MC – Daqui a 20 anos, como será a vida de uma mulher de classe média, casada, com filhos, que trabalha fora?
SM – (...) Não tem a empregada e a lista do supermercado básica será entregue sem a necessidade de fazer o pedido, que já estará registrado, regularmente. Os alimentos já virão semiprontos (...) A escola das crianças será em tempo integral e muito perto de casa, e ela não vai precisar levar nem buscar as crianças (...) Uma leitura rápida de você, pela digital ou pelo olho, vai dizer quantos créditos ainda tem para comprar determinado serviço no ponto de venda que você está (...) O documento irá morrer: você será seu documento. (...) Para uma reunião de trabalho, ela não precisará estar fisicamente presente. Sua presença se dará de outra forma: o virtual dela, um avatar. (...)

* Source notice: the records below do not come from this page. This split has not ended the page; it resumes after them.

1.A.1.13.2  2 TMS ( P-loop) Ca2+-gated K+ channel, MthK (see Jiang et al., 2002 for the crystal structure, and Parfenova et al., 2006 for mutations affecting open probability). For the studies of ion permeation and Ca2+ blockage, see Derebe et al., 2011. (structures: 3LDD_A and 2OGU_A.). Voltage-dependent K+ channels including MthK which lacks a canonical voltage sensor can undergo a gating process known as C-type inactivation, which involves entry into a nonconducting state through conformational changes near the channel's selectivity filter (Thomson and Rothberg, 2010). C-type inactivation may involve movements of transmembrane voltage sensor domains. In the absence of Ca2+, a single structure in a closed state was observed by cryoEM that was highly flexible with large rocking motions of the gating ring and bending of pore-lining helices (Fan et al. 2020). In Ca2+-bound conditions, several open-inactivated conformations were present with the different channel conformations being distinguished by rocking of the gating rings with respect to the transmembrane region. In all conformations displaying open channel pores, the N-terminus of one subunit of the channel tetramer sticks into the pore and plugs it. Deletion of this N terminus led to non-inactivating channels with structures of open states without a pore plug, indicating that this N-terminal peptide is responsible for a ball-and-chain inactivation mechanism (Fan et al. 2020). Lipid-protein interactions influence the conformational equilibrium between two states of the channel that differ according to whether a TMS has a kink. Two key residues in the kink region mediate crosstalk between two gates at the selectivity filter and the central cavity, respectively. Opening of one gate eventually leads to closure of the other (Gu and de Groot 2020). Activation of MthK is exquisitely regulated by temperature (Jiang et al. 2020).
Example: MthK of Methanothermobacter thermoautotrophicus (Methanobacterium thermoautotrophicum)(O27564) [Archaea, Euryarchaeota]
Substrates: potassium(1+)
Protein: mthK (O27564) - Calcium-gated potassium channel MthK - Methanothermobacter thermautotrophicus (strain ATCC 29096 / DSM 1053 / JCM 10044 / NBRC 100330 / Delta H) (Methanobacterium thermoautotrophicum) - 2 TMS - Cell membrane / Multi-pass membrane protein
Structures: 1LNQ, 2AEF, 2AEJ, 2AEM, 2FY8, 2OGU, 3KXD, 3LDC, 3LDD, 3LDE, 3OUS, 3R65, 3RBX, 3RBZ, 4EI2, 4HYO, 4HZ3, 4L73, 4L74, 4L75, 4L76, 4QE7, 4QE9, 4RO0, 6OLY, 6U5N, 6U5P, 6U5R, 6U68, 6U6D, 6U6E, 6U6H, 6UWN, 6UX4, 6UX7, 6UXA, 6UXB
PMIDs: 9371463, 12037559
Pfam: PF07885, PF02080, PF02254

1.A.1.13.3  Divalent cation (Ca2+, Mg2+, Mn2+, Ni2+)-activated K+ channel, TuoK (contains a RCK domain) (Parfenova et al., 2007)
Example: TuoK of Thermoplasma volcanium (Q979Z2) [Archaea]
Substrates: calcium(2+), magnesium(2+), manganese(2+), nickel(2+)
Protein: tvoK (Q979Z2) - Calcium-gated potassium channel TvoK - Thermoplasma volcanium (strain ATCC 51530 / DSM 4299 / JCM 9571 / NBRC 15438 / GSS1) - 3 TMS - Membrane / Multi-pass membrane protein
PMIDs: 11121031
Pfam: PF07885, PF02254

1.A.1.13.4  The Biofilm-inducing putative K+ channel, BikC or YugO (Prindle et al. 2015). BikC has an N-terminal 2 TMS + P-loop channel domain and a C-terminal NADB_Rossman superfamily domain (TrkA domain). YugO is in a two cistronic operon where Mistic (MstX; 9.A.66; Debnath et al., 2011; Roosild et al., 2005) is encoded by the gene that precedes yugO. Both play a role in biofilm formation, probably by functioning together (Lundberg et al. 2013; Marino et al. 2015). These K+ channels in bacterial biofilms provide an active, long-range electrical signalling for cellular communities (Prindle et al. 2015). Metabolic co-dependency gives rise to collective electrical oscillations in biofilms (Liu et al. 2015). This oscillatory electrical signalling, due to periodic release of K+, giving rise to K+ gradients, increasing as swimming cells approach the biofilm that generates the gradiens, allows cells of the same and different speices to find and then incorporate themselves into existing biofilms (Humphries et al. 2017).
Example: BikC of Bacillus subtilis (Q795M8) [Bacteria, Bacillota]
Substrates: potassium(1+)
Protein: yugO (Q795M8) - Putative potassium channel protein YugO - Bacillus subtilis (strain 168) - 3 TMS - Cell membrane / Multi-pass membrane protein
PMIDs: 9274030, 9384377
Pfam: PF07885, PF02254

1.A.1.13.5  Putative 2 TMS ion channel protein (N-terminus) with C-terminal TrkA_N (NADB Rossman) domain.
Example: Ion channel protein of Streptomyces coelicolor [Bacteria, Actinomycetota]
Substrates: ion
Protein: Q9XA52 - Putative ion channel membrane protein - Streptomyces coelicolor (strain ATCC BAA-471 / A3(2) / M145) - 2 TMS

1.A.1.13.6  Ca2+-activated K+ channel, SynCaK. Functions in the regulation of photosynthesis (Checchetto et al. 2013; Checchetto et al. 2013).
Example: K+ channel of Synechocystis PCC6803 [Bacteria, Cyanobacteriota]
Substrates: potassium(1+)
Protein: P74405 - Potassium channel - Synechocystis sp. (strain PCC 6803 / Kazusa) - 4 TMS

1.A.1.13.7  Putative K+ channel, TrkA1, of 365 aas and 2 N-terminal TMSs, with a C-terminal NAD binding domain.
Example: K+ channel of Synechocystis PCC6803 [Bacteria, Cyanobacteriota]
Substrates: potassium(1+)
Protein: P73132 - Potassium channel - Synechocystis sp. (strain PCC 6803 / Kazusa) - 4 TMS

1.A.1.13.8  Potassium channel protein, MjK1 of 333 aas and 6 TMSs. Seems to conduct potassium at low membrane potentials (Hellmer and Zeilinger 2003). Also called TrkA3, a Trk channel with a C-terminal NAD-binding domain.
Example: MjK1 of Methanocaldococcus jannaschii (Methanococcus jannaschii) [Archaea, Euryarchaeota]
Substrates: potassium(1+)
Protein: MJ0138.1 (Q57604) - Potassium channel protein 1 - Methanocaldococcus jannaschii (strain ATCC 43067 / DSM 2661 / JAL-1 / JCM 10045 / NBRC 100440) (Methanococcus jannaschii) - 3 TMS

1.A.1.13.9  K+ channel of 387 aas and 2 TMSs, KchA. KchA is essential for growth at low concentrations of K+. This K+ uptake system is essential for gastric colonization and the persistence of H. pyloriin the stomach (Stingl et al. 2007). This protein is of the two-transmembrane RCK (regulation of K+ conductance) domain family (Stingl et al. 2007).
Example: KchA of Helicobacter pylori [Bacteria, Campylobacterota]
Substrates: potassium(1+)
Protein: E8QNY4 - Putative potassium channel protein - Helicobacter pylori (strain Lithuania75) - 2 TMS

1.A.1.13.10  K+ channel protein with 343 aas and 2 N-terminal TMSs, MjK2. Binding of the MjK2 RCK domain to membranes takes place via an electrostatic interaction with anionic lipid surfaces (Ptak et al. 2005).
Example: MjK2 of Methanocaldococcus jannaschii (Methanococcus jannaschii) [Archaea, Euryarchaeota]
Substrates: potassium(1+), rubidium(1+)
Protein: MJ1357 (Q58752) - Probable potassium channel protein 2 - Methanocaldococcus jannaschii (strain ATCC 43067 / DSM 2661 / JAL-1 / JCM 10045 / NBRC 100440) (Methanococcus jannaschii) - 2 TMS - Cell membrane / Multi-pass membrane protein

1.A.1.13.16  TMS K+ channel (Kuo et al., 2003)Gram-negative bacteriaKch of E. coli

MC – Seremos pessoas mais isoladas?
SM – Quantas horas você perde por dia dentro do carro no trânsito indo e vindo? Três, quatro? Imagina recuperar isso? Você pode ir para o clube, visitar amigos, fazer jantares na sua casa, ver a família todos os dias. (...)

MC – E como a tecnologia pode ajudar [a garantir que haja futuro]?
SM – Diminuindo o movimento de pessoas pelo planeta em, por exemplo, viagens de negócios, idas e vindas do trabalho etc, que é um dos maiores motivos da carga de aquecimento térmico (...). Identificando-se todas as embalagens e informatizando o planeta de tal maneira que é possível ir atrás de uma empresa que produz sabonete e dizer: “Escuta, 70% de suas embalagens estão espalhadas por aí como lixo. Seu custo ambiental por essa é tanto”. Nesse caso, ou a empresa faz uma embalagem que se degenere sozinha, ou recupera as embalagens perdidas, ou treina seus funcionários e clientes para recuperá-las. O responsável pelo destino final da embalagem passa a ser quem a produz. É a era da responsabilidade (...). Olha em volta, o futuro já chegou.